Introduction

What is The New Yorker? I know it’s a great magazine and that it’s a tremendous source of pleasure in my life. But what exactly is it? This blog’s premise is that The New Yorker is a work of art, as worthy of comment and analysis as, say, Keats’s “Ode on a Grecian Urn.” Each week I review one or more aspects of the magazine’s latest issue. I suppose it’s possible to describe and analyze an entire issue, but I prefer to keep my reviews brief, and so I usually focus on just one or two pieces, to explore in each the signature style of its author. A piece by Nick Paumgarten is not like a piece by Jill Lepore, and neither is like a piece by Ian Frazier. One could not mistake Collins for Seabrook, or Bilger for Goldfield, or Mogelson for Kolbert. Each has found a style, and it is that style that I respond to as I read, and want to understand and describe.

Wednesday, October 17, 2018

October 15, 2018 Issue


This week’s issue contains one of the coolest, neatest, most delightful Talk stories I’ve ever read – Michael Schulman’s “Grasshopper.” It’s about a visit that actor Daniel Radcliffe recently paid to The New Yorker’s offices “to try his own hand at fact-checking.” Radcliffe is currently playing a fact-checker in the Broadway play The Lifespan of a Fact, based on Jim Fingal and John D’Agata’s book of the same name. (I haven’t read this book, but I know of it through a memorable review by Jennifer B. McDonald, published in the Times a few years ago, in which she called D’Agata’s championing of belief over fact “hogwash”: see my post here.)

In Schulman’s piece, Radcliffe reports to the office of New Yorker head fact-checker, Peter Canby. Canby gives him “a soon-to-run review of Oxomoco, a Mexican restaurant in Greenpoint, Brooklyn” to fact-check. I smiled when I read that; I recognized the piece – Hannah Goldfield’s “Tables For Two: Oxomoco,” which appeared in last week’s New Yorker: see my brief comment here.

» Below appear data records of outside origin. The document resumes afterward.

Siroheme biosynthesis, glutamyl-tRNA => siroheme (module M00846, complete in this genome):
Step 1: L-Glutamyl-tRNA(Glu) => (S)-4-Amino-5-oxopentanoate. Reaction R04109 (PMA3_03760), as in step 2 of module M00121.
Step 2: (S)-4-Amino-5-oxopentanoate => 5-Aminolevulinate. Reaction R02272 (PMA3_02730), as in step 3 of module M00121.
Step 3: 5-Aminolevulinate => Porphobilinogen. Reaction R00036 (PMA3_29125), as in step 4 of module M00121.
Step 4: Porphobilinogen => Hydroxymethylbilane. Reaction R00084 (PMA3_29210), as in step 5 of module M00121.
Step 5: Hydroxymethylbilane => Uroporphyrinogen III. Reaction R03165 (PMA3_29205), as in step 6 of module M00121.
Step 6: Uroporphyrinogen III => Precorrin 2. 2 S-Adenosyl-L-methionine + Uroporphyrinogen III <=> 2 S-Adenosyl-L-homocysteine + Precorrin 2 (R03194, EC 2.1.1.107). Catalysed by uroporphyrin-III C-methyltransferase / precorrin-2 dehydrogenase / sirohydrochlorin ferrochelatase: PMA3_19535; uroporphyrin-III C-methyltransferase: PMA3_20415, PMA3_16350; uroporphyrin-III C-methyltransferase: PMA3_29200.
Step 7: Precorrin 2 => Sirohydrochlorin. Precorrin 2 + NAD+ <=> Sirohydrochlorin + NADH + H+ (R03947, EC 1.3.1.76). Catalysed by uroporphyrin-III C-methyltransferase / precorrin-2 dehydrogenase / sirohydrochlorin ferrochelatase: PMA3_19535.
Step 8: Sirohydrochlorin => Siroheme. Siroheme + 2 H+ <=> Fe2+ + Sirohydrochlorin (R02864, EC 4.99.1.4). Catalysed by uroporphyrin-III C-methyltransferase / precorrin-2 dehydrogenase / sirohydrochlorin ferrochelatase: PMA3_19535.

Cobalamin biosynthesis, anaerobic, uroporphyrinogen III => sirohydrochlorin => cobyrinate a,c-diamide (module M00924, partly present):
Step 1: Uroporphyrinogen III => Precorrin 2. Reaction R03194 (PMA3_19535, PMA3_20415, PMA3_16350, PMA3_29200), as in step 6 of module M00846.
Step 2: Precorrin 2 => Sirohydrochlorin. Reaction R03947 (PMA3_19535), as in step 7 of module M00846.
Step 3: Sirohydrochlorin => Cobalt-sirohydrochlorin. Reaction R05807. No gene of this genome is placed on this step.
Step 4: Cobalt-sirohydrochlorin => Cobalt-factor III. Cobalt-sirohydrochlorin + S-Adenosyl-L-methionine <=> Cobalt-factor III + S-Adenosyl-L-homocysteine (R05808, EC 2.1.1.151). Catalysed by precorrin-2/cobalt-factor-2 C20-methyltransferase: PMA3_02505.
Step 5: Cobalt-factor III => Cobalt-precorrin 4. S-Adenosyl-L-methionine + Cobalt-factor III + Reduced acceptor <=> S-Adenosyl-L-homocysteine + Cobalt-precorrin 4 + Acceptor (R11580, EC 2.1.1.272). Catalysed by cobalt-precorrin 5A hydrolase / cobalt-factor III methyltransferase / precorrin-3B C17-methyltransferase: PMA3_02510.
Step 6: Cobalt-precorrin 4 => Cobalt-precorrin 5A. Cobalt-precorrin 4 + S-Adenosyl-L-methionine <=> Cobalt-precorrin 5A + S-Adenosyl-L-homocysteine (R05810, EC 2.1.1.271). Catalysed by precorrin-4/cobalt-precorrin-4 C11-methyltransferase: PMA3_12240.
Step 7: Cobalt-precorrin 5A => Cobalt-precorrin 5B. Cobalt-precorrin 5A + H2O <=> Cobalt-precorrin 5B + Acetaldehyde (R07772, EC 3.7.1.12). Catalysed by cobalt-precorrin 5A hydrolase: PMA3_12245; cobalt-precorrin 5A hydrolase / cobalt-factor III methyltransferase / precorrin-3B C17-methyltransferase: PMA3_02510.
Step 8: Cobalt-precorrin 5B => Cobalt-precorrin 6. Cobalt-precorrin 5B + S-Adenosyl-L-methionine <=> Cobalt-precorrin 6 + S-Adenosyl-L-homocysteine (R07773, EC 2.1.1.195). Catalysed by cobalt-precorrin-5B (C1)-methyltransferase: PMA3_02480.
Step 9: Cobalt-precorrin 6 => Cobalt-dihydro-precorrin 6. Cobalt-precorrin 6 + NADH + H+ <=> Cobalt-dihydro-precorrin 6 + NAD+ (R05812, EC 1.3.1.106). Catalysed by precorrin-6A/cobalt-precorrin-6A reductase: PMA3_02475.
Step 10: Cobalt-dihydro-precorrin 6 => Cobalt-precorrin 7. Cobalt-dihydro-precorrin 6 + S-Adenosyl-L-methionine <=> Cobalt-precorrin 7 + S-Adenosyl-L-homocysteine + CO2 (R07774, EC 2.1.1.196). Catalysed by precorrin-6B C5,15-methyltransferase / cobalt-precorrin-6B C5,C15-methyltransferase: PMA3_02485.
Step 11: Cobalt-precorrin 7 => Cobalt-precorrin 8. Cobalt-precorrin 7 + S-Adenosyl-L-methionine <=> Cobalt-precorrin 8 + S-Adenosyl-L-homocysteine (R07775, EC 2.1.1.289). Catalysed by precorrin-6B C5,15-methyltransferase / cobalt-precorrin-6B C5,C15-methyltransferase: PMA3_02485.
Step 12: Cobalt-precorrin 8 <=> Cobyrinate (R05814, EC 5.4.99.60). Catalysed by precorrin-8X/cobalt-precorrin-8 methylmutase: PMA3_02500.
Step 13: Cobyrinate => Cob(II)yrinate a,c diamide. Cobyrinate + 2 L-Glutamine + 2 ATP + 2 H2O <=> Cob(II)yrinate a,c diamide + 2 L-Glutamate + 2 ADP + 2 Orthophosphate (R05815, EC 6.3.5.11). Catalysed by cobyrinic acid a,c-diamide synthase: PMA3_21105.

My favorite part in “Grasshopper” is Radcliffe’s fact-checking phone call to Oxomoco chef, Justin Bazdarich:

He took a breath. “Moving along: you also serve a beef-tartare tostada? (Correct.) “And that has some fried grasshopper on it?” (Actually, the insect is toasted over a wood fire, Bazdarich said. Radcliffe, his pencil trembling, scribbled “toasted.”) “And is that a whole grasshopper you get with each one, or is it sort of segments?” (Whole, but sometimes they break apart.) “Would it be correct to say that meat is a major theme?” Bazdarich seemed skeptical. Radcliffe, panicking, added, “Don’t worry, it is also made mention of that vegetarians or pescatarians can be very, very happy at your restaurants.”


That passage made me laugh out loud. The sentence that Radcliffe fact-checked, changing “fried” to “toasted,” is the very one I selected in my post last week as the only inspired sentence in the entire issue: “Its garnish of identifiable segments of toasted grasshopper was not for the faint of heart, but it rewarded the brave, with a flavor that went from nutty to bitter to honeyed.”

“Grasshopper” ends brilliantly:

Radcliffe hung up and exhaled. “I just fact-checked a fucking article!” he said. “Nothing I do today will be harder than that.” A few days later, a New Yorker fact checker called Radcliffe to verify the above account. “Very meta,” he said. Everything checked out, except that he had been drinking a cappuccino, not a latte, and he has, in point of fact, been to Mexico.

Move over Ian Frazier’s “Russophilia,” Nick Paumgarten’s “Bong Show,” Mark Singer’s “All-Nighter,” Laura Parker’s “Bee’s Knees,” Robert Sullivan’s “Say Cheese,” make room for another Talk classic – Michael Schulman’s superb “Grasshopper.”